Historic former government office goes to Wheelock subsidiary
The prominent landmark government office building, Murray Building in Central, can look forward literally to a new lease of life as a hotel after the site was sold to the listed subsidiary of investment holding company Wheelock and Company (0020) for HK$4.4 billion.
Lands Department announced Wednesday that it had awarded the tender for a 50-year lease for the site at Cotton Tree Drive, near the Peak Tram tourist hotspot, to Smart Event Investments, a wholly-owned subsidiary of Harbour Centre Development (0051), itself a subsidiary of Wheelock.
In doing so, Harbour Centre Development beat off 16 other tenderers including some big names such as Sun Hung Kai Properties (0016), Sino Land (0083), Cheung Kong (Holdings) (0001) and Macau casino concessionaire Galaxy Entertainment (0027).
Its offer to the government also managed to beat market estimates of between HK$2.2 billion and HK$3.3 billion by a comfortable margin.
The new owner however has to keep the building, completed in 1969 with 27 levels including the basement, intact.

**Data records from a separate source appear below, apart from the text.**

[Interactions and regulation (reference wiring, genes placed by orthology)]
* egf activates egfra/106934486 [EGFR].
* egfra/106934486 [EGFR] activates plcg1/plcg2/106937578 [PLCG1], 106936424 [STAT5B]/106963655 [STAT5B], crk group (crk, 106936768 [CRK], 106941703 [CRK], 106943390 [CRK], 106943603 [CRK]) and shc1/shc2/shc4 by phosphorylation.
* egfra/106934486 [EGFR] activates src/106960237 [SRC] and grb2b.
* plcg1/plcg2/106937578 [PLCG1] is linked to camk2b2 group (camk2b2, camk2a, camk2b1, camk2g2, 106940207 [CAMK2], 106958643 [CAMK2]) via D-myo-Inositol 1,4,5-trisphosphate.
* plcg1/plcg2/106937578 [PLCG1] is linked to prkcab group (prkcab, prkcaa, prkcbb, prkcg, 106939953 [PRKCB]) via Diacylglycerol.
* src/106960237 [SRC] activates ptk2 by phosphorylation.
* crk group activates abl1/abl2.
* shc1/shc2/shc4 activates grb2b.
* grb2b activates sos2/106961022 [SOS].
* sos2/106961022 [SOS] activates hras/kras/106951627 [KRAS].
* hras/kras/106951627 [KRAS] activates braf/raf1a/araf.
* braf/raf1a/araf activates map2k1/map2k2a by phosphorylation.
* map2k1/map2k2a activates mapk1/mapk3 by phosphorylation.
* mapk1/mapk3 activates mych group (mych, myca, 106952749 [MYC], 106962582 [MYC]) and elk1 by phosphorylation.
* grb2b activates gab1/106963627 [GAB1].
* gab1/106963627 [GAB1] activates pik3cd group (pik3cd, pik3cb, pik3r3, pik3r1, 106934590 [PIK3CA_B_D], 106946032 [PIK3CA_B_D], 106962003 [PIK3CA_B_D], 106935202 [PIK3R1_2_3], 106938218 [PIK3R1_2_3], 106941461 [PIK3R1_2_3], 106954316 [PIK3R1_2_3]).
* pik3cd group is linked to akt1 group (akt1, akt3b, akt2, 106957375 [AKT]) via Phosphatidylinositol-3,4,5-trisphosphate.
* akt1 group activates mtor by phosphorylation.
* akt1 group inhibits badb, gsk3ba and cdkn1d/cdkn1a/106937458 [CDKN1A] by phosphorylation.
* mtor activates rps6kb1b/rps6kb2/106949326 [RPS6KB] by phosphorylation.
* mtor inhibits eif4ebp1 by phosphorylation.
* egfra/106934486 [EGFR] activates plcg1/plcg2/106937578 [PLCG1], cbl/106946273 [CBL], 106936424 [STAT5B]/106963655 [STAT5B] and crk group by phosphorylation.
* egfra/106934486 [EGFR] activates src/106960237 [SRC] and grb2b.
* egfra/106934486 [EGFR] acts indirectly on nck1b/nck2a.
* nck1b/nck2a activates pak1 group (pak1, pak2b, pak4, pak5, pak6, 106947770 [PAK2], 106946354 [PAK3], 106961530 [PAK6]).
* pak1 group acts indirectly on map2k4a/map2k4b/map2k7.
* map2k4a/map2k4b/map2k7 activates mapk8a group (mapk8a, mapk9, mapk10, mapk8b) by phosphorylation.
* mapk8a group activates jun/june/106954325 [JUN] and elk1 by phosphorylation.
* tgfa activates egfra/106934486 [EGFR].
* btc activates egfra/106934486 [EGFR] and erbb4b/106956630 [ERBB4].
* erbb4b/106956630 [ERBB4] activates shc1/shc2/shc4 by phosphorylation.
* erbb4b/106956630 [ERBB4] activates grb2b and pik3cd group.
* erbb4b/106956630 [ERBB4] activates 106936424 [STAT5B]/106963655 [STAT5B] by phosphorylation.
* hbegfa activates egfra/106934486 [EGFR] and erbb4b/106956630 [ERBB4].
* ereg activates egfra/106934486 [EGFR] and erbb4b/106956630 [ERBB4].
* erbb2 activates shc1/shc2/shc4 by phosphorylation.
* erbb2 activates grb2b.
* nrg2a/nrg2b activates erbb3a/106955349 [ERBB3] and erbb4b/106956630 [ERBB4].
* erbb3a/106955349 [ERBB3] activates pik3cd group.
* The complex of erbb3a/106955349 [ERBB3] + erbb2 activates shc1/shc2/shc4 by phosphorylation.
* The complex of erbb3a/106955349 [ERBB3] + erbb2 activates grb2b.
* 106949339 [NRG3] activates erbb4b/106956630 [ERBB4].
* nrg4 activates erbb4b/106956630 [ERBB4].
* The complex of erbb4b/106956630 [ERBB4] + erbb2 activates shc1/shc2/shc4 by phosphorylation.
* The complex of erbb4b/106956630 [ERBB4] + erbb2 activates grb2b and pik3cd group.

“The existing building is not to be demolished and its maximum gross floor area that may be attainted is 30,200 square metres,” Lands Department said.
Harbour Centre Development did not immediately respond to enquiries from Construction Post regarding total cost and period required for renovation into hotel use.
“The site is a unique property and possibly the last remaining prime site available in Central Hong Kong, for a major hotel,” Harbour Centre Development and Wheelock said in a joint stock exchange statement.
Only a stone’s throw away are major government buildings such as Government House and the Central Government Offices, and the Central business district with major commercial buildings such as the Citibank and ICBC towers and the US Consulate building.
Harbour Centre Development has until the end of 2018 to complete its obligations under the government lease for the site.
The company appears to have no trouble meeting the huge initial capital outlay with net cash and available-for-sale investments totalling HK$5.69 billion as of 30 June this year.
The government announced last May that it would dispose of the site for hotel use through a public tender starting in June and lasting about five months.